What to do:
Without skipping or changing anything, print all the entries.

Records shown:
Pathway: Butanoate metabolism - Acidovorax radicis
KEGG pathway arad00650
Organism: Acidovorax radicis (Prokaryotes > Bacteria > Betaproteobacteria > Acidovorax)
Class: Metabolism > Carbohydrate metabolism

[Ketone body biosynthesis, acetyl-CoA => acetoacetate/3-hydroxybutyrate/acetone (module M00088, partly present)]
1) Acetyl-CoA <=> Acetoacetyl-CoA. 2 Acetyl-CoA <=> CoA + Acetoacetyl-CoA (R00238, EC 2.3.1.9). Catalysed by acetyl-CoA C-acetyltransferase: KI609_00875, KI609_03560, KI609_11680, KI609_13265, KI609_19795.
2) Acetoacetyl-CoA + Acetyl-CoA => (S)-3-Hydroxy-3-methylglutaryl-CoA. Reaction R01978. No gene of this genome is placed on this step.
3) (S)-3-Hydroxy-3-methylglutaryl-CoA => Acetoacetate + Acetyl-CoA. (S)-3-Hydroxy-3-methylglutaryl-CoA <=> Acetyl-CoA + Acetoacetate (R01360, EC 4.1.3.4). Catalysed by hydroxymethylglutaryl-CoA lyase: KI609_02525, KI609_08330, KI609_14595, KI609_19690.
4) Acetoacetate <=> (R)-3-Hydroxybutanoate. (R)-3-Hydroxybutanoate + NAD+ <=> Acetoacetate + NADH + H+ (R01361, EC 1.1.1.30). Catalysed by 3-hydroxybutyrate dehydrogenase: KI609_14655.
5) From the product of step 3: Acetoacetate => Acetone. Reaction R01366. No gene of this genome is placed on this step.

[Further reactions]
* 4-Aminobutanoate <=> Succinate semialdehyde. 4-Aminobutanoate + 2-Oxoglutarate <=> Succinate semialdehyde + L-Glutamate (R01648, EC 2.6.1.19). Catalysed by 5-aminovalerate/4-aminobutyrate aminotransferase: gabT (KI609_12960).
* Succinate semialdehyde => Succinate. Succinate semialdehyde + NAD+ + H2O <=> Succinate + NADH + H+ (R00713, EC 1.2.1.16). Catalysed by succinate-semialdehyde dehydrogenase / glutarate-semialdehyde dehydrogenase: KI609_08080, KI609_12985, KI609_19110.
* Succinate semialdehyde => Succinate. Succinate semialdehyde + NADP+ + H2O <=> Succinate + NADPH + H+ (R00714, EC 1.2.1.16, 1.2.1.79). Catalysed by succinate-semialdehyde dehydrogenase / glutarate-semialdehyde dehydrogenase: KI609_08080, KI609_12985, KI609_19110.
* Acetoacetate <=> Acetoacetyl-CoA. Succinyl-CoA + Acetoacetate <=> Succinate + Acetoacetyl-CoA (R00410, EC 2.8.3.5). Catalysed by 3-oxoacid CoA-transferase subunit A: KI609_13105; 3-oxoacid CoA-transferase subunit B: KI609_13100.
* Acetoacetate => Acetoacetyl-CoA. ATP + Acetoacetate + CoA <=> AMP + Diphosphate + Acetoacetyl-CoA (R01357, EC 6.2.1.16). Catalysed by acetoacetyl-CoA synthetase: KI609_00590, KI609_03825.
* Succinate <=> Fumarate. Quinone + Succinate <=> Hydroquinone + Fumarate (R02164, EC 1.3.5.1). Catalysed by succinate dehydrogenase flavoprotein subunit: KI609_16010; succinate dehydrogenase iron-sulfur subunit: KI609_16015; succinate dehydrogenase cytochrome b subunit: sdhC (KI609_16000); succinate dehydrogenase membrane anchor subunit: sdhD (KI609_16005).
* (R)-Malate <=> Pyruvate. (R)-Malate + NAD+ <=> Pyruvate + CO2 + NADH + H+ (R00215, EC 1.1.1.83). Catalysed by tartrate dehydrogenase/decarboxylase / D-malate dehydrogenase: KI609_14570, KI609_16415.
* Pyruvate => (S)-2-Acetolactate. (S)-2-Acetolactate + CO2 <=> 2 Pyruvate (R00226, EC 2.2.1.6). Catalysed by acetolactate synthase I/II/III large subunit: KI609_05330, KI609_06885, KI609_14100; acetolactate synthase I/III small subunit: ilvN (KI609_14095).
* Butanoyl-CoA => Crotonoyl-CoA. Butanoyl-CoA + FAD <=> FADH2 + Crotonoyl-CoA (R01175, EC 1.3.8.1). Catalysed by butyryl-CoA dehydrogenase: KI609_19775.
* Crotonoyl-CoA <=> (S)-3-Hydroxybutanoyl-CoA. (S)-3-Hydroxybutanoyl-CoA <=> Crotonoyl-CoA + H2O (R03026, EC 4.2.1.17). Catalysed by enoyl-CoA hydratase: KI609_04465.
* (S)-3-Hydroxybutanoyl-CoA <=> Acetoacetyl-CoA. (S)-3-Hydroxybutanoyl-CoA + NAD+ <=> Acetoacetyl-CoA + NADH + H+ (R01975, EC 1.1.1.35). Catalysed by 3-hydroxyacyl-CoA dehydrogenase: KI609_03465, KI609_11040, KI609_18875, KI609_19175.
* (S)-3-Hydroxybutanoyl-CoA <=> Acetoacetyl-CoA. (S)-3-Hydroxybutanoyl-CoA + NADP+ <=> Acetoacetyl-CoA + NADPH + H+ (R01976, EC 1.1.1.157). Catalysed by 3-hydroxybutyryl-CoA dehydrogenase: KI609_02860, KI609_13800.
* (R)-3-Hydroxybutanoyl-CoA <=> Acetoacetyl-CoA. (R)-3-Hydroxybutanoyl-CoA + NADP+ <=> Acetoacetyl-CoA + NADPH + H+ (R01977, EC 1.1.1.36). Catalysed by acetoacetyl-CoA reductase: phbB (KI609_11685).
* (R)-3-Hydroxybutanoyl-CoA <=> Poly-beta-hydroxybutyrate. n (R)-3-Hydroxybutanoyl-CoA <=> Poly-beta-hydroxybutyrate + n CoA (R04254, EC 2.3.1.304). Catalysed by poly[(R)-3-hydroxyalkanoate] polymerase subunit PhaC: phaC (KI609_11675), KI609_20805.
* Poly-beta-hydroxybutyrate <=> (R)-3-((R)-3-Hydroxybutanoyloxy)butanoate. Poly-beta-hydroxybutyrate + H2O <=> Poly[(R)-3-hydroxybutanoate]x + (R)-3-((R)-3-Hydroxybutanoyloxy)butanoate (R05118, EC 3.1.1.75). Catalysed by poly(3-hydroxybutyrate) depolymerase: phaZ (KI609_11730).
* 4-Hydroxybutanoic acid <=> Succinate semialdehyde. 4-Hydroxybutanoic acid + NAD+ <=> Succinate semialdehyde + NADH + H+ (R01644, EC 1.1.1.61). Catalysed by 4-hydroxybutyrate dehydrogenase: KI609_11230; 4-hydroxybutyrate dehydrogenase / sulfolactaldehyde 3-reductase: KI609_19130.
* Succinyl-CoA <=> Succinate. Succinyl-CoA + Acetate <=> Acetyl-CoA + Succinate (R10343, EC 2.8.3.18). Catalysed by succinyl-CoA:acetate CoA-transferase: KI609_00560.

Worked solution:
Pathway: Butanoate metabolism - Acidovorax radicis
KEGG pathway arad00650
Organism: Acidovorax radicis (Prokaryotes > Bacteria > Betaproteobacteria > Acidovorax)
Class: Metabolism > Carbohydrate metabolism

[Ketone body biosynthesis, acetyl-CoA => acetoacetate/3-hydroxybutyrate/acetone (module M00088, partly present)]
1) Acetyl-CoA <=> Acetoacetyl-CoA. 2 Acetyl-CoA <=> CoA + Acetoacetyl-CoA (R00238, EC 2.3.1.9). Catalysed by acetyl-CoA C-acetyltransferase: KI609_00875, KI609_03560, KI609_11680, KI609_13265, KI609_19795.
2) Acetoacetyl-CoA + Acetyl-CoA => (S)-3-Hydroxy-3-methylglutaryl-CoA. Reaction R01978. No gene of this genome is placed on this step.
3) (S)-3-Hydroxy-3-methylglutaryl-CoA => Acetoacetate + Acetyl-CoA. (S)-3-Hydroxy-3-methylglutaryl-CoA <=> Acetyl-CoA + Acetoacetate (R01360, EC 4.1.3.4). Catalysed by hydroxymethylglutaryl-CoA lyase: KI609_02525, KI609_08330, KI609_14595, KI609_19690.
4) Acetoacetate <=> (R)-3-Hydroxybutanoate. (R)-3-Hydroxybutanoate + NAD+ <=> Acetoacetate + NADH + H+ (R01361, EC 1.1.1.30). Catalysed by 3-hydroxybutyrate dehydrogenase: KI609_14655.
5) From the product of step 3: Acetoacetate => Acetone. Reaction R01366. No gene of this genome is placed on this step.

[Further reactions]
* 4-Aminobutanoate <=> Succinate semialdehyde. 4-Aminobutanoate + 2-Oxoglutarate <=> Succinate semialdehyde + L-Glutamate (R01648, EC 2.6.1.19). Catalysed by 5-aminovalerate/4-aminobutyrate aminotransferase: gabT (KI609_12960).
* Succinate semialdehyde => Succinate. Succinate semialdehyde + NAD+ + H2O <=> Succinate + NADH + H+ (R00713, EC 1.2.1.16). Catalysed by succinate-semialdehyde dehydrogenase / glutarate-semialdehyde dehydrogenase: KI609_08080, KI609_12985, KI609_19110.
* Succinate semialdehyde => Succinate. Succinate semialdehyde + NADP+ + H2O <=> Succinate + NADPH + H+ (R00714, EC 1.2.1.16, 1.2.1.79). Catalysed by succinate-semialdehyde dehydrogenase / glutarate-semialdehyde dehydrogenase: KI609_08080, KI609_12985, KI609_19110.
* Acetoacetate <=> Acetoacetyl-CoA. Succinyl-CoA + Acetoacetate <=> Succinate + Acetoacetyl-CoA (R00410, EC 2.8.3.5). Catalysed by 3-oxoacid CoA-transferase subunit A: KI609_13105; 3-oxoacid CoA-transferase subunit B: KI609_13100.
* Acetoacetate => Acetoacetyl-CoA. ATP + Acetoacetate + CoA <=> AMP + Diphosphate + Acetoacetyl-CoA (R01357, EC 6.2.1.16). Catalysed by acetoacetyl-CoA synthetase: KI609_00590, KI609_03825.
* Succinate <=> Fumarate. Quinone + Succinate <=> Hydroquinone + Fumarate (R02164, EC 1.3.5.1). Catalysed by succinate dehydrogenase flavoprotein subunit: KI609_16010; succinate dehydrogenase iron-sulfur subunit: KI609_16015; succinate dehydrogenase cytochrome b subunit: sdhC (KI609_16000); succinate dehydrogenase membrane anchor subunit: sdhD (KI609_16005).
* (R)-Malate <=> Pyruvate. (R)-Malate + NAD+ <=> Pyruvate + CO2 + NADH + H+ (R00215, EC 1.1.1.83). Catalysed by tartrate dehydrogenase/decarboxylase / D-malate dehydrogenase: KI609_14570, KI609_16415.
* Pyruvate => (S)-2-Acetolactate. (S)-2-Acetolactate + CO2 <=> 2 Pyruvate (R00226, EC 2.2.1.6). Catalysed by acetolactate synthase I/II/III large subunit: KI609_05330, KI609_06885, KI609_14100; acetolactate synthase I/III small subunit: ilvN (KI609_14095).
* Butanoyl-CoA => Crotonoyl-CoA. Butanoyl-CoA + FAD <=> FADH2 + Crotonoyl-CoA (R01175, EC 1.3.8.1). Catalysed by butyryl-CoA dehydrogenase: KI609_19775.
* Crotonoyl-CoA <=> (S)-3-Hydroxybutanoyl-CoA. (S)-3-Hydroxybutanoyl-CoA <=> Crotonoyl-CoA + H2O (R03026, EC 4.2.1.17). Catalysed by enoyl-CoA hydratase: KI609_04465.
* (S)-3-Hydroxybutanoyl-CoA <=> Acetoacetyl-CoA. (S)-3-Hydroxybutanoyl-CoA + NAD+ <=> Acetoacetyl-CoA + NADH + H+ (R01975, EC 1.1.1.35). Catalysed by 3-hydroxyacyl-CoA dehydrogenase: KI609_03465, KI609_11040, KI609_18875, KI609_19175.
* (S)-3-Hydroxybutanoyl-CoA <=> Acetoacetyl-CoA. (S)-3-Hydroxybutanoyl-CoA + NADP+ <=> Acetoacetyl-CoA + NADPH + H+ (R01976, EC 1.1.1.157). Catalysed by 3-hydroxybutyryl-CoA dehydrogenase: KI609_02860, KI609_13800.
* (R)-3-Hydroxybutanoyl-CoA <=> Acetoacetyl-CoA. (R)-3-Hydroxybutanoyl-CoA + NADP+ <=> Acetoacetyl-CoA + NADPH + H+ (R01977, EC 1.1.1.36). Catalysed by acetoacetyl-CoA reductase: phbB (KI609_11685).
* (R)-3-Hydroxybutanoyl-CoA <=> Poly-beta-hydroxybutyrate. n (R)-3-Hydroxybutanoyl-CoA <=> Poly-beta-hydroxybutyrate + n CoA (R04254, EC 2.3.1.304). Catalysed by poly[(R)-3-hydroxyalkanoate] polymerase subunit PhaC: phaC (KI609_11675), KI609_20805.
* Poly-beta-hydroxybutyrate <=> (R)-3-((R)-3-Hydroxybutanoyloxy)butanoate. Poly-beta-hydroxybutyrate + H2O <=> Poly[(R)-3-hydroxybutanoate]x + (R)-3-((R)-3-Hydroxybutanoyloxy)butanoate (R05118, EC 3.1.1.75). Catalysed by poly(3-hydroxybutyrate) depolymerase: phaZ (KI609_11730).
* 4-Hydroxybutanoic acid <=> Succinate semialdehyde. 4-Hydroxybutanoic acid + NAD+ <=> Succinate semialdehyde + NADH + H+ (R01644, EC 1.1.1.61). Catalysed by 4-hydroxybutyrate dehydrogenase: KI609_11230; 4-hydroxybutyrate dehydrogenase / sulfolactaldehyde 3-reductase: KI609_19130.
* Succinyl-CoA <=> Succinate. Succinyl-CoA + Acetate <=> Acetyl-CoA + Succinate (R10343, EC 2.8.3.18). Catalysed by succinyl-CoA:acetate CoA-transferase: KI609_00560.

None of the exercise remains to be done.